[Task details]:
Only a number is wanted here: the number of lines of the data that include "metabolic".

Records from a data source:
.....
Pinchuck2010 - Genome-scale metabolic network of Shewanella oneidensis (iSO783) (Unsaif/metabolic_modelling_advancements): Reactions with no subsystem
Organism: Shewanella oneidensis MR-1
130 reactions and 158 genes.

1. 4HBTE
   4hbcoa + h2o <=> 4hbz + coa + h  (cytosol)
   Genes: SO1256

2. ACMAT1
   acACP + h + malACP => ACP + actACP + co2  (cytosol)
   Genes: SO2774 or SO3072

3. AACPS12
   ACP + atp + fa6 => amp + fa6ACP + ppi  (cytosol)
   Genes: SO0194

4. PASYN_SO_Aerobic
   0.13 fa11ACP + 0.07 fa13ACP + 0.12 fa1ACP + 0.33 fa3ACP + 0.15 fa6ACP + glyc3p + 0.38 hdeACP + 0.03 hpdACP + 0.25 hpdeACP + 0.02 ocdACP + 0.25 octeACP + 0.13 palmACP + 0.02 pdACP + 0.12 pdeACP => 12dag3p + 2 ACP  (cytosol)
   Genes: SO4602 and SO0567

5. AACPS13
   ACP + atp + fa11 => amp + fa11ACP + ppi  (cytosol)
   Genes: SO0194

6. AACPS14
   ACP + atp + pde => amp + pdeACP + ppi  (cytosol)
   Genes: SO0194

7. AACPS15
   ACP + atp + hpde => amp + hpdeACP + ppi  (cytosol)
   Genes: SO0194

8. Acyl carrier protein phosphodiesterase
   ACP + h2o => apoACP + h + pan4p  (cytosol)
   Genes: SO3116

9. DASYN
   12dag3p + ctp + h <=> cdpdag + ppi  (cytosol)
   Genes: SO1634

10. PGSA
   cdpdag + glyc3p <=> cmp + h + pglyp  (cytosol)
   Genes: SO1862

11. PGPPH
   h2o + pglyp => pgly + pi  (cytosol)
   Genes: SO3463 or SO4335

12. PLIPPG_SO
   h2o + pgly => agpg + 0.065 fa11 + 0.035 fa13 + 0.06 fa1 + 0.165 fa3 + 0.075 fa6 + h + 0.065 hdca + 0.19 hdcea + 0.015 hpdca + 0.125 hpde + 0.01 ocdca + 0.125 ocdcea + 0.06 pde + 0.01 ptdca  (cytosol)
   Genes: SO4525 or SO2836

13. Biomass
   6.9e-05 12dag3p [cytosol] + 0.123001 12dgr [cytosol] + 0.05 5mthf [cytosol] + 5e-05 accoa [cytosol] + 0.010152 agpe [cytosol] + 0.000421 agpg [cytosol] + 0.001 amp [cytosol] + 220.22 atp [cytosol] + 6e-06 coa [cytosol] + 0.001608 dna_Son [cytosol] + 5e-05 fad [cytosol] + 0.472431 glycogen [cytosol] + 220.22 h2o [cytosol] + 0.01114 lps_SO [cytosol] + 0.00215 nad [cytosol] + 5e-05 nadh [cytosol] + 0.00013 nadp [cytosol] + 0.0004 nadph [cytosol] + 0.069393 pe [cytosol] + 0.027781 peptx [extracellular] + 0.020076 pgly [cytosol] + 0.000487 protein Son aerobic [cytosol] + 0.035 ptrc [cytosol] + 0.002818 rna_Son [cytosol] + 0.007 spmd [cytosol] + 3e-06 succoa [cytosol] + 0.003 udpg [cytosol] => 220.22 adp [cytosol] + 220.22 h [cytosol] + 220.22 pi [cytosol]

14. FAO6
   atp + 8 coa + 7 h2o + hdca + 7 nad + 7 ubq8 => 8 accoa + amp + 7 h + 7 nadh + ppi + 7 ubq8h2  (cytosol)
   Genes: (SO0020 and SO0021 and SO2581 and SO2536) or (SO0020 and SO0021 and SO3664 and SO2536)

15. CLAT
   accoa + cm <=> cmac + coa  (cytosol)
   Genes: SO4299

16. MALTAT
   accoa + malt => acmalt + coa  (cytosol)
   Genes: SO1961

17. FAO7
   atp + 9 coa + 8 h2o + 8 nad + ocdca + 8 ubq8 => 9 accoa + amp + 8 h + 8 nadh + ppi + 8 ubq8h2  (cytosol)
   Genes: (SO0020 and SO0021 and SO2581 and SO2536) or (SO0020 and SO0021 and SO3664 and SO2536)

18. PSSA
   cdpdag + ser-L <=> cmp + h + ps  (cytosol)
   Genes: SO2390 or SO3575

19. PSD
   h + ps => co2 + pe  (cytosol)
   Genes: SO0590

20. PLIPPE_SO
   h2o + pe => agpe + 0.065 fa11 + 0.035 fa13 + 0.06 fa1 + 0.165 fa3 + 0.075 fa6 + h + 0.065 hdca + 0.19 hdcea + 0.015 hpdca + 0.125 hpde + 0.01 ocdca + 0.125 ocdcea + 0.06 pde + 0.01 ptdca  (cytosol)
   Genes: SO4525 or SO2836

21. ADCOBHEXS
   adcobdam + 4 atp + 4 gln-L + 4 h2o => adcobhex + 4 adp + 4 glu-L + 4 h + 4 pi  (cytosol)
   Genes: SO1038

22. ADCOBAS
   1ap2ol + adcobhex => adcoba + h2o  (cytosol)
   Genes: SO1321

23. ADCOBAK
   adcoba + atp => adcobap + adp + h  (cytosol)
   Genes: SO1037

24. ASPTA1
   akg + asp-L <=> glu-L + oaa  (cytosol)
   Genes: SO2406 or SO2350

25. CKDOAS
   ckdo + glu-L + nad => akg + ckdo8n + h + nadh  (cytosol)

26. AKGD
   akg + coa + nad => co2 + nadh + succoa  (cytosol)
   Genes: SO0426 and SO1930 and SO1931

27. GLUDx
   glu-L + h2o + nad <=> akg + h + nadh + nh4  (cytosol)
   Genes: SO2593

28. MOAT3
   ckdo8n + lipidA => cmp + h + kdo8nlipid4  (cytosol)
   Genes: SO4676

29. EDTXS5
   ddcaACP + kdo8nlipid4 => ACP + kdo8nlipid4L  (cytosol)
   Genes: SO3746

30. EDTXS6
   kdo8nlipid4L + myrsACP => ACP + kdo8nlipa  (cytosol)
   Genes: SO2088

31. LPSSYN_SO
   adphep-D,D + atp + kdo8nlipa + uacgala + 3 udpgal => 2 adp + 6 h + lps_SO + 3 udp + ump  (cytosol)
   Genes: SO4677

32. GGLUPTS
   atp + glu-L + ptrc => adp + ggluptrc + h + pi  (cytosol)
   Genes: SO1268

33. GGLUPTO
   ggluptrc + h2o + o2 => ggluaba + h2o2 + nh4  (cytosol)
   Genes: SO1274

34. GGLUGABDH
   ggluaba + h2o + nadp => ggluabt + 2 h + nadph  (cytosol)
   Genes: SO1275

35. GGLUGABH
   ggluabt + h2o => 4abut + glu-L  (cytosol)
   Genes: SO1267

36. GLUCYSL
   atp + cys-L + glu-L => adp + glucys + h + pi  (cytosol)
   Genes: SO3559

37. MEAMP1(gly__glu)
   gly-glu-L + h2o <=> glu-L + gly  (cytosol)

38. GHMT
   ser-L + thf <=> gly + h2o + mlthf  (cytosol)
   Genes: SO3471

39. MEAMP1(gly__asp)
   gly-asp-L + h2o <=> asp-L + gly  (cytosol)

40. ASPO8
   asp-L + mqn7 => h + iasp + mql7  (cytosol)
   Genes: SO1341

41. AHAI
   alac-S + h + nadph => 23dhmb + nadp  (cytosol)
   Genes: SO4349

42. AMMQT7_2
   2dmmq7 + amet => ahcys + h + mqn7  (cytosol)
   Genes: SO4199

43. AMMQT7_3
   amet + mqn7 => ahcys + h + mmqn7  (cytosol)

44. DHORD8
   dhor-S + mmqn7 => mmql7 + orot  (cytosol)
   Genes: SO2592

45. LDH_D5
   lac-D + mmqn7 => mmql7 + pyr  (cytosol)
   Genes: SO1521

46. LDH_Dir
   h + nadh + pyr => lac-D + nad  (cytosol)
   Genes: SO0968

47. LDH_D4
   lac-D + mqn7 => mql7 + pyr  (cytosol)
   Genes: SO1521

48. MICITL
   micit <=> pyr + succ  (cytosol)
   Genes: SO0345

49. SPA
   pyr + ser-L => ala-L + hpyr  (cytosol)
   Genes: SO4343

50. AOXS
   ala-L + h + pmcoa <=> 8aonn + co2 + coa  (cytosol)
   Genes: SO2739

51. AMAOT
   8aonn + amet <=> amob + dann  (cytosol)
   Genes: SO2741

52. DBTSr
   atp + co2 + dann <=> adp + dtbt + 3 h + pi  (cytosol)
   Genes: SO2737

53. SUCD7
   succ + ubq8 => fum + ubq8h2  (cytosol)
   Genes: SO1927 and SO4778 and SO1928 and SO1929
V_FU_4MOPDC: forward use variable for 4MOPDC | 1000 flux forward coupling for R_4MOPDC => 1000 ∆rG' forward coupling for R_4MOPDC | cytoplasm | - | - | -
V_DRG_4MOPDC: transformed Gibbs energy of reaction for 4MOPDC | ∆rG' for R_4MOPDC <=> ∆rG' forward coupling for R_4MOPDC | cytoplasm | - | - | -
V_FU_5AOPt2: forward use variable for 5AOPt2 | 1000 flux forward coupling for R_5AOPt2 => 1000 ∆rG' forward coupling for R_5AOPt2 | cytoplasm | - | - | -
V_RU_5AOPtm: reverse use variable for 5AOPtm | 1000 flux reverse coupling for R_5AOPtm => 1000 ∆rG' reverse coupling for R_5AOPtm + simultaneous use for R_5AOPtm | cytoplasm | - | - | -
V_DRG_5AOPtm: transformed Gibbs energy of reaction for 5AOPtm | ∆rG' for R_5AOPtm + ∆rG' reverse coupling for R_5AOPtm <=> ∆rG' forward coupling for R_5AOPtm | cytoplasm | - | - | -
V_FU_5AOPtm: forward use variable for 5AOPtm | 1000 flux forward coupling for R_5AOPtm => 1000 ∆rG' forward coupling for R_5AOPtm + simultaneous use for R_5AOPtm | cytoplasm | - | - | -
V_FU_5DGLCNR: forward use variable for 5DGLCNR | 1000 flux forward coupling for R_5DGLCNR => 1000 ∆rG' forward coupling for R_5DGLCNR | cytoplasm | - | - | -
V_DRG_5DGLCNR: transformed Gibbs energy of reaction for 5DGLCNR | ∆rG' for R_5DGLCNR <=> ∆rG' forward coupling for R_5DGLCNR | cytoplasm | - | - | -
V_FU_6PGCt6: forward use variable for 6PGCt6 | 1000 flux forward coupling for R_6PGCt6 => 1000 ∆rG' forward coupling for R_6PGCt6 | cytoplasm | - | - | -
V_FU_8AONNt2: forward use variable for 8AONNt2 | 1000 flux forward coupling for R_8AONNt2 => 1000 ∆rG' forward coupling for R_8AONNt2 | cytoplasm | - | - | -
V_FU_AACOAT: forward use variable for AACOAT | 1000 flux forward coupling for R_AACOAT => 1000 ∆rG' forward coupling for R_AACOAT | cytoplasm | - | - | -
V_DRG_AACOAT: transformed Gibbs energy of reaction for AACOAT | ∆rG' for R_AACOAT <=> ∆rG' forward coupling for R_AACOAT | cytoplasm | - | - | -
Drug metabolism - cytochrome P450 in Campylobacter jejuni subsp. jejuni 00-2538
Subsystem of 1380768.3 (emmamglass/PATHGENN), a genome-scale metabolic model of Campylobacter jejuni subsp. jejuni 00-2538. It holds 3 reactions and 1 gene.
The model file names no subsystems; reactions are grouped by the subsystem or pathway that their identifiers have in BiGG, VMH, KEGG or MetaCyc.

1. 2-phenyl-1,3-propanediol monocarbamate:NAD+ oxidoreductase, EC 1.1.1.1
   2-Phenyl-1,3-propanediol monocarbamate + NAD <-> 3-Carbamoyl-2-phenylpropionaldehyde + NADH + H+  (cytosol)
   Genes: xyl:ET495_11770

2. 4-hydroxy-5-phenyltetrahydro-1,3-oxazin-2-one:NAD+ oxidoreductase, EC 1.1.1.1
   4-Hydroxy-5-phenyltetrahydro-1,3-oxazin-2-one + NAD -> 5-Phenyl-1,3-oxazinane-2,4-dione + NADH + H+  (cytosol)
   Genes: xyl:ET495_11770

3. alcophosphamide:NAD+ oxidoreductase, EC 1.1.1.1
   Aldophosphamide + NADH + H+ <-> Alcophosphamide + NAD  (cytosol)
   Genes: xyl:ET495_11770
.....
[Reply]:
2